• Work item: If a line in the listing carries the word "AGXT", return a copy of that line.

......

Paper: PMC11495999
Gene lists read by software from the paper's tables and supplementary files (Rummagene). Names were converted to human gene symbols, whatever the organism studied; row order is not kept.

Column: 42255_2024_1134_MOESM3_ESM.xlsx-1a_steatosis-Unnamed_8
Genes (5): AGXT, GRHPR, HAO1, LDHA, PRODH2

Column: 42255_2024_1134_MOESM3_ESM.xlsx-1a_MASH-Unnamed_2; 42255_2024_1134_MOESM3_ESM.xlsx-1c-Unnamed_1
Genes (6): AGXT, GRHPR, HAO1, HOGA1, LDHA, PRODH2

......

• Your response:
Genes (5): AGXT, GRHPR, HAO1, LDHA, PRODH2
Genes (6): AGXT, GRHPR, HAO1, HOGA1, LDHA, PRODH2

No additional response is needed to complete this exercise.